[Extracted records]

Paper: PMC11412896
Gene lists read by software from the paper's tables and supplementary files (Rummagene). Names were converted to human gene symbols, whatever the organism studied; row order is not kept.

Column: 41380_2024_Article_2513.nxml-Table_2-Genea
Genes (19): SLC35E2B, CCNY, SCN4A, METTL8, ACSF3, RBM28, DIXDC1, CAMK1G, SMAD6, TTBK1, GNAI1, EFR3A, ITGA5, CCDC102A, CUX1, SLC9C1, VGLL4, AIM2, SRF

Column: 41380_2024_Article_2513.nxml-Table_3-Probes
Genes (15): CARTPT, KDM2B, WBP1L, TGFBI, DIXDC1, ZIK1, LAIR1, LRRC32, GABBR1, VWC2, KCNAB3, CERS4, COMT, THRB, HFM1

Column: 41380_2024_2513_MOESM2_ESM.xlsx-Table_S2-UCSC_Reference_Gene_Name
Genes (81): SUN2, HDAC4, TNF, ANKRD11, C8orf58, TRPM5, SRF, FTHL17, SIX3, PEMT, CCDC102A, ZFP28, TTBK1, CPEB3, SPNS2, PI16, PRSS23, TOMM22, MAP2K3, NCF1, HSD17B8, EGFL8, CYTH3, NBEA, SLC9C1, SLC16A5, SLIT2, ESAM, CXCR1, NCAPG2, DEDD2, SERGEF, BPIFB2, GRIN2D, EPHA7, ITPKB, GABARAPL2, EXOC3L2, SLC35E2B, PLEKHG3, SLC30A3, PRKAA2, ARPP21, ST6GALNAC2, TLR7, TSPAN2, TSNARE1, LRFN5, ATP6V0D1, BRD1, CLDND2, LIN7A, UTP20, CROCC, TMEM181, PADI3, STAB1, FBXO10, IL1R1, BDH2, SUGCT, PLEKHG2, RPH3AL, ZNF844, NAV2, RNF40, PTMS, MAP3K7CL, RANBP9, MYH7, KLHL21, ANGPT4, PSMD7, PLXND1, DRC11, DDX5, REEP2, RASA3, ZNF471, PSCA, ZFAND2B

Column: 41380_2024_2513_MOESM2_ESM.xlsx-Table_S3-UCSC_Reference_Gene_Name
Genes (74): DRC1, ADGRG5, EFR3A, ARHGAP15, DAB2, NOTCH1, FAM120A, VWC2, CNOT12, SH3RF1, AUNIP, NPY2R, CNP, LGALS3, LETM1, TRIM29, FZD4, IL9, GALNT2, RARG, ADARB2, MBOAT1, NGFR, MAOB, NEU1, AJAP1, ARL5C, RRAGA, ACSS1, ZNF141, CLNK, LIMS1, L3MBTL4, SAMD4B, ZNF808, TMEM63A, POMT2, ITGA5, LY6G5C, CLDN7, PTPRE, FDFT1, BEAN1, GAK, CCSER1, UBTD1, STN1, DMRTA2, FAXDC2, CMIP, LRP5, PRKAA2, MAGI2, AP2A2, GNG2, SERINC5, KLF3, ANKRD39, UXS1, DOCK1, SHANK3, METTL8, HDAC1, PRKCA, CDADC1, HDAC4, ADAM19, HOOK1, ARHGAP45, GPR20, ZNF862, ATP10A, AKAP1, ADCYAP1R1

Column: 41380_2024_2513_MOESM2_ESM.xlsx-Table_S4-UCSC_Reference_Gene_Name
Genes (76): UNC5C, VAMP5, ARAP1, SPTBN5, RHBDL2, ETS1, SLC9C1, CFAP299, XIRP1, ARHGAP15, SRF, CLDND2, SMO, TGFBI, LY6G5C, LEP, SCN4A, ADGRD1, ZNF697, SSH2, WNT7A, UGGT2, ZFP28, ANKRD28, F2R, PTTG1IP, FOXR1, GPRC5B, ELOVL1, IFI44L, NKX2-6, TRPM5, ADCYAP1R1, SELPLG, SNAP47, ADAMTS2, WNT3A, ARHGEF3, MAST3, ASB2, FBXO10, WRAP73, EFR3A, PHOX2A, CMIP, SLC35E2B, KLF7, NCAPG2, MAL2, TNNI1, BPIFB2, ITGA5, APOA4, HAND1, MS4A10, HOOK1, TTBK1, ANGPT4, MUS81, ADARB2, CDADC1, EML2, PRKAA2, WWC2, SPARC, STN1, CAMK1G, UBTD1, XYLT1, CNOT12, ABTB2, PTPRE, CST9L, BUB1, ZNF608, STAB1

Column: 41380_2024_2513_MOESM2_ESM.xlsx-Table_S5-UCSC_Reference_Gene_Name
Genes (78): CNTNAP1, LY6G5C, SELPLG, USP7, SLC35E2B, CDC42EP1, DCANP1, SLC36A4, CXCR1, C6orf132, DIP2C, PRKAA2, DGKE, ADARB2, LIF, TRIM40, ITGA5, EGFL8, PADI3, ADCYAP1R1, TBC1D1, UBQLN2, PTPRE, ANGPT4, SCD, EPHB6, RASA3, WNT3A, AS3MT, CPEB3, KLHL42, SLC9C1, XYLT1, SRM, STN1, BCAM, HOOK1, ITPKB, IFI44L, NPY2R, NEIL1, HAND1, NCAPG2, SNAP47, PPP1R14A, ADGRD1, MRC2, SPARC, TTBK1, SCN4A, E2F1, RNASEL, FOXR1, WDTC1, EXOC3L1, KLF7, BPIFB2, TNNI1, HIC1, SUGCT, RARG, EXD3, L3MBTL4, SSH2, SRF, BUB1, NDUFA3, CFAP299, WNT7A, CDADC1, COL1A1, AMZ1, CERS4, CNTNAP5, PTTG1IP, UBTD1, GIPR, ACTN4
Paper: PMC7101582
Gene lists read by software from the paper's tables and supplementary files (Rummagene). Names were converted to human gene symbols, whatever the organism studied; row order is not kept.

Column: 41385_2016_BFmi201584_MOESM449_ESM.doc-4-Antibody
Caption: chronic lung inflammation for potential internal anchors of AMΦ CD11b expression (gating strategy in **Supplementary Figure S1**)  Supplementary Information (DOC 7666 kb)
Genes (9): FUT4 SELL CD8A CD33 CD4 CD14 CD86 CXCR1 PTPRC
Paper: PMC6616385
Gene lists read by software from the paper's tables and supplementary files (Rummagene). Names were converted to human gene symbols, whatever the organism studied; row order is not kept.

Column: jcm-08-00814.nxml--Marker
Caption: PEEK vs. Ti at 28 days (Figure 5 and **Table 6**)  Gene expression analysis of PEEK compared to Ti (28 days)TRAPCATHKCD55C3aR1C5aR1CD46CD59ARG1CD11bCD14NCF-1CD3CD4CD8bCD19MCSFIL-13PPAR-GOPG
Genes (7): CD68 NCF1 CD19 ARG1 TNFRSF11B IL4 TRAP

| Directions |
When copying the data above, keep every line exactly as written.

| Reply |
Paper: PMC11412896
Gene lists read by software from the paper's tables and supplementary files (Rummagene). Names were converted to human gene symbols, whatever the organism studied; row order is not kept.

Column: 41380_2024_Article_2513.nxml-Table_2-Genea
Genes (19): SLC35E2B, CCNY, SCN4A, METTL8, ACSF3, RBM28, DIXDC1, CAMK1G, SMAD6, TTBK1, GNAI1, EFR3A, ITGA5, CCDC102A, CUX1, SLC9C1, VGLL4, AIM2, SRF

Column: 41380_2024_Article_2513.nxml-Table_3-Probes
Genes (15): CARTPT, KDM2B, WBP1L, TGFBI, DIXDC1, ZIK1, LAIR1, LRRC32, GABBR1, VWC2, KCNAB3, CERS4, COMT, THRB, HFM1

Column: 41380_2024_2513_MOESM2_ESM.xlsx-Table_S2-UCSC_Reference_Gene_Name
Genes (81): SUN2, HDAC4, TNF, ANKRD11, C8orf58, TRPM5, SRF, FTHL17, SIX3, PEMT, CCDC102A, ZFP28, TTBK1, CPEB3, SPNS2, PI16, PRSS23, TOMM22, MAP2K3, NCF1, HSD17B8, EGFL8, CYTH3, NBEA, SLC9C1, SLC16A5, SLIT2, ESAM, CXCR1, NCAPG2, DEDD2, SERGEF, BPIFB2, GRIN2D, EPHA7, ITPKB, GABARAPL2, EXOC3L2, SLC35E2B, PLEKHG3, SLC30A3, PRKAA2, ARPP21, ST6GALNAC2, TLR7, TSPAN2, TSNARE1, LRFN5, ATP6V0D1, BRD1, CLDND2, LIN7A, UTP20, CROCC, TMEM181, PADI3, STAB1, FBXO10, IL1R1, BDH2, SUGCT, PLEKHG2, RPH3AL, ZNF844, NAV2, RNF40, PTMS, MAP3K7CL, RANBP9, MYH7, KLHL21, ANGPT4, PSMD7, PLXND1, DRC11, DDX5, REEP2, RASA3, ZNF471, PSCA, ZFAND2B

Column: 41380_2024_2513_MOESM2_ESM.xlsx-Table_S3-UCSC_Reference_Gene_Name
Genes (74): DRC1, ADGRG5, EFR3A, ARHGAP15, DAB2, NOTCH1, FAM120A, VWC2, CNOT12, SH3RF1, AUNIP, NPY2R, CNP, LGALS3, LETM1, TRIM29, FZD4, IL9, GALNT2, RARG, ADARB2, MBOAT1, NGFR, MAOB, NEU1, AJAP1, ARL5C, RRAGA, ACSS1, ZNF141, CLNK, LIMS1, L3MBTL4, SAMD4B, ZNF808, TMEM63A, POMT2, ITGA5, LY6G5C, CLDN7, PTPRE, FDFT1, BEAN1, GAK, CCSER1, UBTD1, STN1, DMRTA2, FAXDC2, CMIP, LRP5, PRKAA2, MAGI2, AP2A2, GNG2, SERINC5, KLF3, ANKRD39, UXS1, DOCK1, SHANK3, METTL8, HDAC1, PRKCA, CDADC1, HDAC4, ADAM19, HOOK1, ARHGAP45, GPR20, ZNF862, ATP10A, AKAP1, ADCYAP1R1

Column: 41380_2024_2513_MOESM2_ESM.xlsx-Table_S4-UCSC_Reference_Gene_Name
Genes (76): UNC5C, VAMP5, ARAP1, SPTBN5, RHBDL2, ETS1, SLC9C1, CFAP299, XIRP1, ARHGAP15, SRF, CLDND2, SMO, TGFBI, LY6G5C, LEP, SCN4A, ADGRD1, ZNF697, SSH2, WNT7A, UGGT2, ZFP28, ANKRD28, F2R, PTTG1IP, FOXR1, GPRC5B, ELOVL1, IFI44L, NKX2-6, TRPM5, ADCYAP1R1, SELPLG, SNAP47, ADAMTS2, WNT3A, ARHGEF3, MAST3, ASB2, FBXO10, WRAP73, EFR3A, PHOX2A, CMIP, SLC35E2B, KLF7, NCAPG2, MAL2, TNNI1, BPIFB2, ITGA5, APOA4, HAND1, MS4A10, HOOK1, TTBK1, ANGPT4, MUS81, ADARB2, CDADC1, EML2, PRKAA2, WWC2, SPARC, STN1, CAMK1G, UBTD1, XYLT1, CNOT12, ABTB2, PTPRE, CST9L, BUB1, ZNF608, STAB1

Column: 41380_2024_2513_MOESM2_ESM.xlsx-Table_S5-UCSC_Reference_Gene_Name
Genes (78): CNTNAP1, LY6G5C, SELPLG, USP7, SLC35E2B, CDC42EP1, DCANP1, SLC36A4, CXCR1, C6orf132, DIP2C, PRKAA2, DGKE, ADARB2, LIF, TRIM40, ITGA5, EGFL8, PADI3, ADCYAP1R1, TBC1D1, UBQLN2, PTPRE, ANGPT4, SCD, EPHB6, RASA3, WNT3A, AS3MT, CPEB3, KLHL42, SLC9C1, XYLT1, SRM, STN1, BCAM, HOOK1, ITPKB, IFI44L, NPY2R, NEIL1, HAND1, NCAPG2, SNAP47, PPP1R14A, ADGRD1, MRC2, SPARC, TTBK1, SCN4A, E2F1, RNASEL, FOXR1, WDTC1, EXOC3L1, KLF7, BPIFB2, TNNI1, HIC1, SUGCT, RARG, EXD3, L3MBTL4, SSH2, SRF, BUB1, NDUFA3, CFAP299, WNT7A, CDADC1, COL1A1, AMZ1, CERS4, CNTNAP5, PTTG1IP, UBTD1, GIPR, ACTN4
Paper: PMC7101582
Gene lists read by software from the paper's tables and supplementary files (Rummagene). Names were converted to human gene symbols, whatever the organism studied; row order is not kept.

Column: 41385_2016_BFmi201584_MOESM449_ESM.doc-4-Antibody
Caption: chronic lung inflammation for potential internal anchors of AMΦ CD11b expression (gating strategy in **Supplementary Figure S1**)  Supplementary Information (DOC 7666 kb)
Genes (9): FUT4 SELL CD8A CD33 CD4 CD14 CD86 CXCR1 PTPRC
Paper: PMC6616385
Gene lists read by software from the paper's tables and supplementary files (Rummagene). Names were converted to human gene symbols, whatever the organism studied; row order is not kept.

Column: jcm-08-00814.nxml--Marker
Caption: PEEK vs. Ti at 28 days (Figure 5 and **Table 6**)  Gene expression analysis of PEEK compared to Ti (28 days)TRAPCATHKCD55C3aR1C5aR1CD46CD59ARG1CD11bCD14NCF-1CD3CD4CD8bCD19MCSFIL-13PPAR-GOPG
Genes (7): CD68 NCF1 CD19 ARG1 TNFRSF11B IL4 TRAP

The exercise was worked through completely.